Before we get CO2 to 500 ppm, the human population is going to drop and technology will make what we do more efficient, so our CO2 production efforts per person will falter.

People don't want to spend their lives working to pay for burning of carbon. They'd rather click around in cyberspace, watch a movie, go for a walk etc. They'd rather have insulation than spend a lot of money on heating air. They prefer a powerful little car to a money-guzzling monster. They fly on 777s and Airbus 380s to burn fuel more efficiently so they don't have to pay so much to fly north for the winter [from New Zealand].

We can't depend on people to keep their puny CO2 efforts going and they won't.

Sure, the last century saw a reasonable effort, but that was with gushers of oil, inefficient industrial revolution technology and burgeoning numbers of people. Gaia measures things on a longer time scale than one century.

People will NOT be able to keep the effort up for centuries. Even at the current high rate of burning, CO2 won't get to 500 ppm for the best part of another century. 500 ppm is barely breathable for plants. They like it up around 1,500 ppm, where they used to have it until their tragedy of the commons individual grabbing of whatever CO2 was available crashed CO2 levels down to asphyxiation rates.

For eons, plants depended on animals [including all those micro ones] to turn the O2 they excreted [funny that people call CO2 a pollutant and plants call O2 a pollutant] back into CO2. But those animals had to eat plants to do it.

As you know [I guess], there are losses in such cycling systems. As I explained, carbon is stripped out of the biosphere and buried in vast graveyards of limestone, shale, heavy crudes, gas and coal.

I know SUV drivers and rich people zooming around in their Cessna Citations feel anything BUT puny. But let's see how they are going in only 50 years. I expect most of them will be dead and buried, with their bones perhaps turning to limestone in some landfill. The more considerate of them will be cremated so plants can get their carbon back [people eat a lot of plants in their lifetime - and if they eat cattle or fish, those animals had to eat plants to make the meat the people eat].

People have got to put in another million years or so before we can be considered unpuny. Angor Wat was a big deal in its heyday. But the jungles soon took over and in another million years, there won't be much to see. Maybe some rocks and fossilized bones buried in the sediment layers of the day.

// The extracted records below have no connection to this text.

- ({[(mannosyl),(phosphoethanolaminyl)]-dimannosyl},{phosphoethanolaminyl})-mannosyl-glucosaminyl-acylphosphatidylinositol (M4B) + acyl-GPI → glycophosphatidylinositol (GPI) signal sequence (C-terminal peptide) + ({[(mannosyl),(phosphoethanolaminyl)]-dimannosyl},{phosphoethanolaminyl})-mannosyl-glucosaminyl-acylphosphatidylinositol-Protein (M4B) in the endoplasmic reticulum. M4B transamidase, endoplasmic reticulum, encoded by PIGS and PIGT and PIGU and GPAA1 and PIGK. PMID 10727241, 11483512, 12802054, 15208306, 9356492, 9468317. EC 2.6.-.- NCD
- (phosphoethanolaminyl-dimannosyl),(phosphoethanolaminyl)-mannosyl-glucosaminyl-acylphosphatidylinositol (H7) + acyl-GPI → glycophosphatidylinositol (GPI) signal sequence (C-terminal peptide) + (phosphoethanolaminyl-dimannosyl),(phosphoethanolaminyl)-mannosyl-glucosaminyl-acylphosphatidylinositol in the endoplasmic reticulum. H7 transamidase, endoplasmic reticulum, encoded by PIGS and PIGT and PIGU and GPAA1 and PIGK. PMID 10727241, 11483512, 12802054, 15632136, 9356492, 9468317. EC 2.6.-.- NCD
- H2O + (phosphoethanolaminyl-dimannosyl),(phosphoethanolaminyl)-mannosyl-glucosaminyl-acylphosphatidylinositol → H+ + deacylated-(phosphoethanolaminyl-dimannosyl),(phosphoethanolaminyl)-mannosyl-glucosaminyl-acylphosphatidylinositol + palmitate in the endoplasmic reticulum. glycophosphatidylinositol (GPI) deacylase, endoplasmic reticulum, encoded by PGAP1. PMID 14734546.
- (dimannosyl),(phosphoethanolaminyl)-mannosyl-glucosylaminyl-acylphosphatidylinositol (H6) + dolichyl D-mannosyl phosphate → 2 H+ + dolichyl phosphate(2-) + (trimannosyl),(phosphoethanolaminyl)-mannosyl-glucosaminyl-acylphosphatidylinositol (M4C) in the endoplasmic reticulum. H6 mannosyltransferase, endoplasmic reticulum, no gene assigned. PMID 15208306.
- phosphatidylethanolamine + (trimannosyl),(phosphoethanolaminyl)-mannosyl-glucosaminyl-acylphosphatidylinositol (M4C) → diglyceride + ({[(mannosyl),(phosphoethanolaminyl)]-dimannosyl},{phosphoethanolaminyl})-mannosyl-glucosaminyl-acylphosphatidylinositol (M4B) in the endoplasmic reticulum. M4C phosphoethanolaminyl transferase, endoplasmic reticulum, encoded by PIGO and PIGF. PMID 15208306, 15632136.
- dolichyl D-mannosyl phosphate + mannosyl-glucosaminyl-acylphosphatidylinositiol (H2) → 2 H+ + dolichyl phosphate(2-) + dimannosyl-glucosaminyl-acylphosphatidylinositol (H3) in the endoplasmic reticulum. H2 mannosyltransferase, endoplasmic reticulum, no gene assigned. PMID 15623507.
- phosphatidylethanolamine + dimannosyl-glucosaminyl-acylphosphatidylinositol (H3) → diglyceride + (mannosyl),(phosphoethanolaminyl)-mannosyl-glucosylaminyl-acylphosphatidylinositol (B) in the endoplasmic reticulum. H3 phosphoethanolaminyl transferase, endoplasmic reticulum, encoded by PIGN. PMID 10574991.
- dolichyl D-mannosyl phosphate + dimannosyl-glucosaminyl-acylphosphatidylinositol (H3) → 2 H+ + dolichyl phosphate(2-) + trimannosyl-glucosaminyl-acylphosphatidylinositol (H4) in the endoplasmic reticulum. H3 mannosyltransferase, endoplasmic reticulum, no gene assigned. PMID 8861954.
- phosphatidylethanolamine + trimannosyl-glucosaminyl-acylphosphatidylinositol (H4) → diglyceride + phosphoethanolaminyl-trimannosyl-glucosaminyl-acylphosphatidylinositol (H6) in the endoplasmic reticulum. H4 phosphoethanolaminyl transferase, endoplasmic reticulum, encoded by PIGO and PIGF. PMID 10781593, 8463218.
- phosphatidylethanolamine + phosphoethanolaminyl-trimannosyl-glucosaminyl-acylphosphatidylinositol (H6) → diglyceride + (phosphoethanolaminyl-mannosyl),(phosphoethanolaminyl)-dimannosyl-glucosaminyl-acylphosphatidylinositol (H7) in the endoplasmic reticulum. H6 phosphoethanolaminyl transferase, endoplasmic reticulum, encoded by PIGG and PIGF. PMID 15632136.
- phosphatidylethanolamine + (phosphoethanolaminyl-mannosyl),(phosphoethanolaminyl)-dimannosyl-glucosaminyl-acylphosphatidylinositol (H7) → diglyceride + {[PE-Man-],[PE-]Man},{PE-}Man-GlcN-acylPI in the endoplasmic reticulum. H7 phosphoethanolaminyl transferase, endoplasmic reticulum, encoded by PIGN. PMID 10574991.
- phosphatidylethanolamine + phosphoethanolaminyl-trimannosyl-glucosaminyl-acylphosphatidylinositol (H6) → diglyceride + (phosphoethanolaminyl-dimannosyl),(phosphoethanolaminyl)-mannosyl-glucosaminyl-acylphosphatidylinositol (H7) in the endoplasmic reticulum. H6 phosphoethanolaminyl transferase, endoplasmic reticulum, encoded by PIGN. PMID 10574991.
- phosphatidylethanolamine + trimannosyl-glucosaminyl-acylphosphatidylinositol (H4) → diglyceride + (dimannosyl),(phosphoethanolaminyl)-mannosyl-glucosylaminyl-acylphosphatidylinositol (H6) in the endoplasmic reticulum. H4 phosphoethanolaminyl transferase, endoplasmic reticulum, encoded by PIGN. PMID 10574991.
- 1-phosphatidyl-1D-myo-inositol(1-) + ATP(4-) → H+ + 1-phosphatidyl-1D-myo-inositol 5-phosphate(3-) + ADP(3-) in the Golgi apparatus. RE1441 (EC 2.7.1.68), encoded by PIP5K1A or PIP5K1B or PIP5K1C. PMID 10231032, 10358929, 11493657, 9211928.
- ATP(4-) + 1-phosphatidyl-1D-myo-inositol 5-phosphate(3-) + 4 H+ → ADP(3-) + 1-phosphatidyl-1D-myo-inositol 4,5-bisphosphate in the Golgi apparatus. RE2972 (EC 2.7.1.67), encoded by PI4KA or PI4KB. PMID 10358929, 11493657, 7961848, 9211928.
- ATP(4-) + 1-phosphatidyl-1D-myo-inositol 5-phosphate(3-) → H+ + ADP(3-) + 1-phosphatidyl-1D-myo-inositol 3,5-bisphosphate(5-) in the Golgi apparatus. RE2973 (EC 2.7.1.137), encoded by PIK3C2A or PIK3C2B or PIK3C2G. PMID 10358929, 11493657, 9043658, 9211928.
- ATP(4-) + 1-phosphatidyl-1D-myo-inositol 3,5-bisphosphate(5-) → H+ + ADP(3-) + 1-phosphatidyl-1D-myo-inositol 3,4,5-trisphosphate(7-) in the Golgi apparatus. RE1957 (EC 2.7.1.68), encoded by PIP5K1A or PIP5K1B or PIP5K1C. PMID 10231032, 10358929, 11493657, 9211928.
- H2O + 1-phosphatidyl-1D-myo-inositol 4,5-bisphosphate ⇌ phosphate + 1-phosphatidyl-1D-myo-inositol 5-phosphate(3-) + 5 H+ in the nucleus. RE1447 (EC 3.1.3.66), no gene assigned. PMID 11756679, 7556092, 7567999, 9295334, 9356448.
PPI network of associated pain-related genes enrichments in KEGG pathways and tissue expression
DNA methylation profiling of CpG islands in trigeminal ganglion of rats with orofacial pain induced by experimental tooth movement. Yafen Zhu, et al. BMC Oral Health. 2024;24(NA). PMC11619421, F6

PPI network of associated pain-related genes enrichments in KEGG pathways and tissue expression. (A) rno04020: Calcium signaling pathway; (B) rno04310: Wnt signaling pathway; (C) BTO:0001484: Nervous system

Automatic matches of the figure's words to Homo sapiens gene names (unchecked): MYC, FBXW11, LEF1, AXIN2, WNT5A, CTNNB1, INVS, FZD1, DVL1, NOS3, SHANK1, ROR2, CACNA1S, CACNA1I, CAMK2G, WNT9A, PDE1B, ITPR1, ADCY3, GNA14, WNT4, FZD4, ADCY4, GNAS, FZD9, HTR4, PDE4A, PDPK1, DRD5, CHRM2, PDGFA, ERBB3, ADRA1D, ADRA1A, VAMP2, TBR1, GNB5, CALB1, EGR1, SST, GABRB3, GRID2, CRH, RPN2, FOS, RPN1, GRIN3B, GRIK5, PICK1, GDNF, SCN10A, NTRK1, AP2B1, FGF2, OLIG2, GRIP1, DNM1, GPC1, SYNJ2, BIN1, INPP4A, PIP5K1C, BCAN, POU4F1, VSX2, AVP, EEF2, RPS24, CNP
Activated targets (61):
- ABCG2 (ATP binding cassette subfamily G member 2 (JR blood group)): ExTRI2; PMID 26654944
- AGGF1 (angiogenic factor with G-patch and FHA domains 1): ExTRI2; PMID 29499945
- ARIH2 (ariadne RBR E3 ubiquitin protein ligase 2): ExTRI2; PMID 36564038
- ATG14 (autophagy related 14): ExTRI2; PMID 31885310
- BCL2L1 (BCL2 like 1): ExTRI2; PMID 29507226
- BRCA1 (BRCA1 DNA repair associated): ExTRI2; PMID 26152113
- CASC21 (cancer susceptibility 21): ExTRI2 (2 up, 0 down); PMID 32584787
- CCN2 (cellular communication network factor 2): ExTRI2; PMID 30662612
- CCND1 (cyclin D1): ExTRI2; PMID 35098439, 30170733
- CDKN1C (cyclin dependent kinase inhibitor 1C): ExTRI2, NTNU Curated (2 up, 0 down); PMID 21606195
- DUSP12 (dual specificity phosphatase 12): ExTRI2; PMID 37614418
- E2F1 (E2F transcription factor 1): ExTRI2 (2 up, 0 down); PMID 30170733, 27618020
- EGR1 (early growth response 1): ExTRI2; PMID 21683954
- FAM225A (family with sequence similarity 225 member A): ExTRI2; PMID 33006432
- FBXL7 (F-box and leucine rich repeat protein 7): ExTRI2; PMID 28218735
- FGF16 (fibroblast growth factor 16): ExTRI2; PMID 20713518
- FGF17 (fibroblast growth factor 17): ExTRI2; PMID 20713518
- FGF20 (fibroblast growth factor 20): ExTRI2; PMID 20713518
- FGF3 (fibroblast growth factor 3): ExTRI2; PMID 20713518
- FOXP2 (forkhead box P2): ExTRI2; PMID 28507505
- FOXP3 (forkhead box P3): ExTRI2 (3 up, 0 down); PMID 30367168, 31125332
- FOXQ1 (forkhead box Q1): ExTRI2; PMID 24211718
- FUNDC1 (FUN14 domain containing 1): ExTRI2; PMID 37625686
- GDF3 (growth differentiation factor 3): ExTRI2; PMID 21924763
- GINS1 (GINS complex subunit 1): ExTRI2; PMID 37576391
- GPR132 (G protein-coupled receptor 132): ExTRI2 (2 up, 0 down); PMID 27588474
- HDAC4 (histone deacetylase 4): ExTRI2; PMID 30831269
- HOPX (HOP homeobox): ExTRI2; PMID 17428829
- IKZF2 (IKAROS family zinc finger 2): ExTRI2; PMID 30367168
- IL2RA (interleukin 2 receptor subunit alpha): ExTRI2; PMID 30643266
- IRF1 (interferon regulatory factor 1): ExTRI2; PMID 36952469
- KCNJ2 (potassium inwardly rectifying channel subfamily J member 2): ExTRI2; PMID 33402705
- KCNJ4 (potassium inwardly rectifying channel subfamily J member 4): ExTRI2; PMID 33402705
- KCNK2 (potassium two pore domain channel subfamily K member 2): ExTRI2; PMID 33402705
- MYCN (MYCN proto-oncogene, bHLH transcription factor): ExTRI2; PMID 17428829
- MYH6 (myosin heavy chain 6): ExTRI2; PMID 21606195
- NANOG (Nanog homeobox): ExTRI2 (2 up, 0 down); PMID 21924763, 26654944
- NR5A2 (nuclear receptor subfamily 5 group A member 2): ExTRI2; PMID 21924763
- NRP1 (neuropilin 1): ExTRI2; PMID 30367168
- PIK3IP1 (phosphoinositide-3-kinase interacting protein 1): ExTRI2 (2 up, 0 down); PMID 35000528
- PITX3 (paired like homeodomain 3): ExTRI2, SIGNOR (3 up, 0 down); PMID 20175877
- PLOD2 (procollagen-lysine,2-oxoglutarate 5-dioxygenase 2): ExTRI2; PMID 31170987
- POU5F1 (POU class 5 homeobox 1): ExTRI2 (2 up, 0 down); PMID 26654944, 21924763
- PPP1R1B (protein phosphatase 1 regulatory inhibitor subunit 1B): ExTRI2 (2 up, 0 down); PMID 27154297
- PROX1 (prospero homeobox 1): ExTRI2; PMID 22805777
- RAD9A (RAD9 checkpoint clamp component A): ExTRI2; PMID 34298089
- RAG1 (recombination activating 1): TRRUST, Pavlidis2021, DoRothEA_A; PMID 21655267
- RAG2 (recombination activating 2): Pavlidis2021; PMID 21655267
- RB1 (RB transcriptional corepressor 1): ExTRI2; PMID 30170733
- SESN1 (sestrin 1): ExTRI2 (2 up, 0 down); PMID 35043753
- SIRT1 (sirtuin 1): ExTRI2; PMID 36930820
- SMAD2 (SMAD family member 2): ExTRI2; PMID 35545535
- SOX2 (SRY-box transcription factor 2): ExTRI2; PMID 26654944
- SOX4 (SRY-box transcription factor 4): ExTRI2; PMID 15342473
- SSBP1 (single stranded DNA binding protein 1): ExTRI2; PMID 30415472
- STAT1 (signal transducer and activator of transcription 1): ExTRI2; PMID 36918560
- STAT3 (signal transducer and activator of transcription 3): ExTRI2; PMID 37663229
- TTN-AS1 (TTN antisense RNA 1): ExTRI2; PMID 34584569
- TUG1 (taurine up-regulated 1): ExTRI2; PMID 35124178
- U2AF2 (U2 small nuclear RNA auxiliary factor 2): ExTRI2; PMID 34514002
- VEGFA (vascular endothelial growth factor A): ExTRI2 (2 up, 0 down); PMID 35248156, 35695913
Curated chemical-gene interactions, Comparative Toxicogenomics Database
Organism: Homo sapiens

Interactions in context:
- the compound inhibits the reaction [SLC5A1 protein results in increased uptake of methylglucoside] (PMID 17495124)

Compound: luteolin 4'-O-glucoside (MeSH C120646)
hexanoyl-CoA + H2O = hexanoyl-4'-phosphopantetheine + adenosine 3',5'-bisphosphate + 2 H(+)
Rhea reaction RHEA:49980

Left side:
- hexanoyl-CoA [hexanoyl-CoA(4−)]: CHEBI:62620; formula C27H42N7O17P3S, charge -4; SMILES CCCCCC(=O)SCCNC(=O)CCNC(=O)[C@H](O)C(C)(C)COP(=O)([O-])OP(=O)([O-])OC[C@H]1O[C@@H](n2cnc3c(N)ncnc32)[C@H](O)[C@@H]1OP(=O)([O-])[O-]
- H2O [water]: CHEBI:15377; formula H2O, charge 0; SMILES O
Right side:
- hexanoyl-4'-phosphopantetheine [S-hexanoyl-4'-phosphopantetheine(2−)]: CHEBI:132012; formula C17H31N2O8PS, charge -2; SMILES CCCCCC(=O)SCCNC(=O)CCNC(=O)[C@H](O)C(C)(C)COP(=O)([O-])[O-]
- adenosine 3',5'-bisphosphate [adenosine 3',5'-bismonophosphate(4−)]: CHEBI:58343; formula C10H11N5O10P2, charge -4; SMILES Nc1ncnc2c1ncn2[C@@H]1O[C@H](COP(=O)([O-])[O-])[C@@H](OP(=O)([O-])[O-])[C@H]1O
- 2 x H(+) [hydron]: CHEBI:15378; formula H, charge 1; SMILES [H+]
Reaction SMILES (left to right): CCCCCC(=O)SCCNC(=O)CCNC(=O)[C@H](O)C(C)(C)COP(=O)([O-])OP(=O)([O-])OC[C@H]1O[C@@H](N2C=NC3=C2N=CN=C3N)[C@H](O)[C@@H]1OP(=O)([O-])[O-].[H]O[H]>>CCCCCC(=O)SCCNC(=O)CCNC(=O)[C@H](O)C(C)(C)COP(=O)([O-])[O-].NC1=NC=NC2=C1N=CN2[C@@H]1O[C@H](COP(=O)([O-])[O-])[C@@H](OP(=O)([O-])[O-])[C@H]1O.[H+].[H+]
Status: approved, chemically balanced.
Gene Ontology function: GO:0010945 coenzyme A diphosphatase activity
Specific form of: an acyl-CoA + H2O = an acyl-4'-phosphopantetheine + adenosine 3',5'-bisphosphate + 2 H(+) (RHEA:50044)

Enzymes curated in Swiss-Prot (11 proteins, 7 organisms):
- Mus musculus (Mouse): Nudt19, Acyl-coenzyme A diphosphatase NUDT19 (P11930; physiological direction left-to-right; experimental; PMID:29378847); Nudt7, Peroxisomal coenzyme A diphosphatase NUDT7 (Q99P30; physiological direction left-to-right; experimental; PMID:18799520, PMID:29378847); Nudt8, Mitochondrial coenzyme A diphosphatase NUDT8 (Q9CR24; physiological direction left-to-right; experimental; PMID:31004344)
- Gallus gallus (Chicken): NUDT19, Acyl-coenzyme A diphosphatase NUDT19 (Q5ZL13; physiological direction left-to-right; by similarity)
- Homo sapiens (Human): NUDT19, Acyl-coenzyme A diphosphatase NUDT19 (A8MXV4; physiological direction left-to-right; by similarity); NUDT7, Peroxisomal coenzyme A diphosphatase NUDT7 (P0C024; physiological direction left-to-right; by similarity); NUDT8, Mitochondrial coenzyme A diphosphatase NUDT8 (Q8WV74; physiological direction left-to-right; by similarity)
- Mus caroli (Ryukyu mouse) (Ricefield mouse): Nudt19, Acyl-coenzyme A diphosphatase NUDT19 (Q7M0H3; physiological direction left-to-right; by similarity)
- Mus saxicola (Elliot's brown spiny mouse) (Rock-loving mouse): Nudt19, Acyl-coenzyme A diphosphatase NUDT19 (Q7M0H4; physiological direction left-to-right; by similarity)
- Rattus norvegicus (Rat): Nudt19, Acyl-coenzyme A diphosphatase NUDT19 (Q6AYD9; physiological direction left-to-right; by similarity)
- Xenopus laevis (African clawed frog): nudt19, Acyl-coenzyme A diphosphatase NUDT19 (Q5PQ50; physiological direction left-to-right; by similarity)

Literature: PMID:18799520, PMID:31004344
Drug actions in the heme degradation pathway
Translational Significance of Heme Oxygenase in Obesity and Metabolic Syndrome. Nader G. Abraham, et al. Trends Pharmacol Sci. ;37(1):17-36. PMC5488647, F2

Drug actions in the heme degradation pathway. HO-1 (inducible) and HO-2 (constitutive) cleave free heme or denatured heme proteins to generate CO, ferritin, and biliverdin, which is subsequently converted to bilirubin by biliverdin reductase. CO has both anti-inflammatory and anti-apoptotic properties ,,,, Ferritin is essential for cellular redox reactions ,, Serum bilirubin levels are positively linked with a decreased risk of CVD and protection against diabetes and vascular dysfunction ,. Drugs focused on the heme degradation pathway predominantly induce HO-1 activity, possibly by interacting with the gene promoter. Biliverdin reductase functions via a direct increase of HO-1 or an increase in bilirubin levels to promote a reduction in oxidative species ,. And mesobiliverdin enhances β-cell function in the pancreas through its antioxidant properties This pathway provides the basis for multiple pharmaceutical and genetic agents that can protect against CVD by increasing HO-1 expression.

Possible Homo sapiens genes, matched automatically to the figure's text: HMOX1, PLXNA3, HMOX2
NK cell
Atlas of Inflammation Resolution. Organism: Homo sapiens.

Reactions and influences:
1. LCP2 {phosphorylated} [nkcell] => LCP2 [nkcell] (catalysed by KLRD1:KLRC1:PTPN11:HLA-E [nkcell]; PMID 25929249, 15668918)
2. MAP2K1 [nkcell] => MAP2K1 {phosphorylated} [nkcell] (catalysed by PAK1 [nkcell]; PMID 11907067)
3. MAP2K1 {phosphorylated} [nkcell] => MAPK1 {phosphorylated} [nkcell] (PMID 11907067)
4. MAPK1 {phosphorylated} [nkcell] activates Release of cytokines (PMID 11907067)
5. KIR2DS2:TYROBP [nkcell] => KIR2DS2:TYROBP [nkcell] (catalysed by LCK [nkcell], FYN [nkcell]; PMID 16709819)
6. KIR2DS2:TYROBP [nkcell] => ZAP70 [nkcell] (PMID 11015446, 30224819)
7. KIR2DS2:TYROBP [nkcell] => SYK [nkcell] (PMID 15884055, 30224819)
8. LAT [nkcell] => LAT {phosphorylated} [nkcell] (catalysed by ZAP70 [nkcell]; PMID 16467082, 15972651)
9. SHC2 [nkcell] => SHC2 {phosphorylated} [nkcell] (catalysed by ZAP70 [nkcell], SYK [nkcell]; PMID 10911019)
10. LAT {phosphorylated} [nkcell] => PLCG1 [nkcell] (PMID 15972651)
11. PLCG1 [nkcell] activates calcium-mediated signaling [nkcell] (PMID 15972651, 27221712)
12. calcium-mediated signaling [nkcell] activates PPP3CA [nkcell] (PMID 15972651, 27221712)
13. NFATC1 {phosphorylated} [nkcell] => NFATC1 [nkcell] (catalysed by PPP3CA [nkcell]; PMID 27221712, 16393972)
14. NFATC1 [nkcell] activates Release of cytokines (PMID 27221712, 16393972)
15. NCR1:FCER1G:CD247 [nkcell] => NCR1:FCER1G:CD247 [nkcell] (catalysed by FYN [nkcell])
16. NCR1:FCER1G:CD247 [nkcell] activates SYK [nkcell] (PMID 26915066, 31134055)
17. NCR1:FCER1G:CD247 [nkcell] activates ZAP70 [nkcell]
18. SHC2:GRB2 [nkcell] activates mapk signaling pathway [nkcell] (PMID 9973481)
19. mapk signaling pathway [nkcell] activates Release of cytokines (PMID 34098947)
20. VAV3 [nkcell] => VAV3 {phosphorylated} [nkcell] (catalysed by ITGAL:ITGB2:ICAM1 [nkcell], SYK:PIK3CA [nkcell]; PMID 15365099)
21. VAV3 {phosphorylated} [nkcell] => VAV3 [nkcell] (catalysed by PTPN6:KIR3DL2:HLA-A [nkcell], PTPN6:KIR3DL1:HLA-B [nkcell], PTPN6:KIR2DL1:HLA:A [nkcell], PIP3 [nkcell]; PMID 30813924, 30698860, 22772445)
22. VAV3 {phosphorylated} [nkcell] => RAC1 [nkcell]
23. RAC1 [nkcell] => PAK1 [nkcell] (PMID 11907067)
24. NCR1 [nkcell] => NCR1:FCER1G:CD247 [nkcell] (catalysed by FCER1G [nkcell], CD247 [nkcell]; PMID 31134055)
25. NCR3 [nkcell] => NCR1:FCER1G:CD247 [nkcell] (catalysed by CD247 [nkcell], FCER1G [nkcell]; PMID 31134055)
26. PTPN6:HLA-B:KLR3DL1 [cytosol] activates PTPN6:KIR3DL1:HLA-B [nkcell] (PMID 30698860)
27. PTPN6:HLA-A:KIR3DL3 [cytosol] activates PTPN6:KIR3DL2:HLA-A [nkcell] (PMID 33049053, 30698860)
28. PTPN6:KIR2DL1:HLA-C [cytosol] activates PTPN6:KIR2DL1:HLA:A [nkcell] (PMID 22772445)
29. KLRC1:HLA-E:KLRD1 [cytosol] activates KLRD1:KLRC1:HLA-E [nkcell] (PMID 21800130)
30. KLRD1:KLRC1:HLA-E:PTPN11 [cytosol] activates KLRD1:KLRC1:PTPN11:HLA-E [nkcell] (PMID 21800130, 15668918)
31. TYROBP:KIR2DS2:HLA-C:KLRC2:KLRD1:HLA-E:NCR2 [cytosol] activates KIR2DS2:TYROBP [nkcell] (PMID 15884055, 12205470, 23189078, 25384219)
32. KLRC4-KLRK1:MICA:ULBP3:HCST [cytosol] activates NKG2D:DAP10 [nkcell] (PMID 12740575, 29599246)
33. PIK3CA:NKG2D:DAP10 [cytosol] activates NKG2D:DAP10 [nkcell] (PMID 19454690)
34. NKG2D:DAP10 [nkcell] => GRB2 [nkcell] (PMID 30813924)
35. NKG2D:DAP10 [nkcell] => PIK3CA [nkcell] (PMID 19454690)
36. PIK3CA [nkcell] activates RAC1 [nkcell] (PMID 19454690)
37. PIK3CA [nkcell] => PIP3 [nkcell] (PMID 30813924)
38. CD28:CD244:SH2D1A:FYN [cytosol] activates SH2D1A:FYN:CD28:CD244 [nkcell] (PMID 15607804)
39. SH2D1A:FYN:CD28:CD244 [nkcell] activates nk cell response [nkcell] (PMID 15607804)
40. CD48:CD244 [cytosol] activates CD28:CD244 [nkcell] (PMID 18056340, 15905190)
41. SH2D1A:CD28:CD244 [cytosol] activates CD28:CD244:SH2D1A [nkcell]
42. CD28:CD244:SH2D1B [cytosol] activates CD28:CD244:SH2D1B [nkcell] (PMID 18056340)
43. CD28:CD244:SH2D1B [nkcell] inhibits nk cell response [nkcell] (PMID 18056340)
44. HLA-B:KIR3DL1 [cytosol] activates HLA-B:KLR3DL1 [nkcell] (PMID 30698860, 20061407)
45. HLA-A:KIR3DL3 [cytosol] activates HLA-A:KIR3DL3 [nkcell] (PMID 30698860, 33049053)
46. HLA-C:KIR2DL1 [cytosol] activates KIR2DL1:HLA-C [nkcell] (PMID 22772445)
47. HLA-E:KLRC1 [cytosol] activates KLRC1:HLA-E [nkcell] (PMID 21800130)
48. Hetrodimer:ICAM1 [cytosol] activates ITGAL:ITGB2:ICAM1 [nkcell] (PMID 15365099)
49. HLA-C:KIR2DS2 [cytosol] activates KIR2DS2:HLA-C [nkcell] (PMID 23189078)
50. KLRC2:KLRD1:HLA-E [cytosol] activates KLRC2:KLRD1:HLA-E [nkcell] (PMID 25384219)
51. MICA:ULBP3:KLRC4-KLRK1 [cytosol] activates KLRC4-KLRK1:MICA:ULBP3 [nkcell] (PMID 29599246)

Genes: VAV3, PTPN6, PTPN11, LCP2, RAC1, PAK1, MAP2K1, MAPK1, TYROBP, LCK, FYN, ZAP70, KLRC2, KLRD1, NCR2, HLA-C, HLA-E, SYK, LAT, PLCG1, PPP3CA, NFATC1, SHC2, GRB2, PIK3CA, HCST, MICA, ULBP3, SH2D1A, CD48, SH2D1B, FCER1G, CD247, HLA-B, KIR3DL1, HLA-A, KIR3DL2, ICAM1, ITGAL, ITGB2

Small molecules and drugs: PIP3

Outcomes and processes: nk cell response, calcium-mediated signaling, mapk signaling pathway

People have adapted to the weather where they live, but they can move. Godwits move a LOT. It's not a big deal for humans to migrate. Look at migration over the last 100 years for example. We have moved all over the place.

Yes, people have built roads in Sweden, which was covered in kilometres of ice not so long ago. They can drive south if the ice age recurs. No big deal. Roads are only designed to last 20 years before they need a revamp. Buildings don't often last 100 years [and certainly not with a LOT of expense in renovating them].

Everyone in the world could move to Africa and it wouldn't be a big deal. Or, if it's getting warmer, they could move away from the heat towards northern Canada. Climate changes.

So far, what people have done [with CO2] has been a good thing. Puny, but good. Plants love it. Farmers like it. Hungry people like it as food costs go down.

The climate is NOT balanced. People should stop saying that. It is never in equilibrium. A hurricane is a manifestation of lack of balance. Tectonic processes are relentless and unstoppable. Every day, peta trillions of lives end on the ocean floor, turning to sedimentary layers, stripping the ecosphere and the climate of CO2.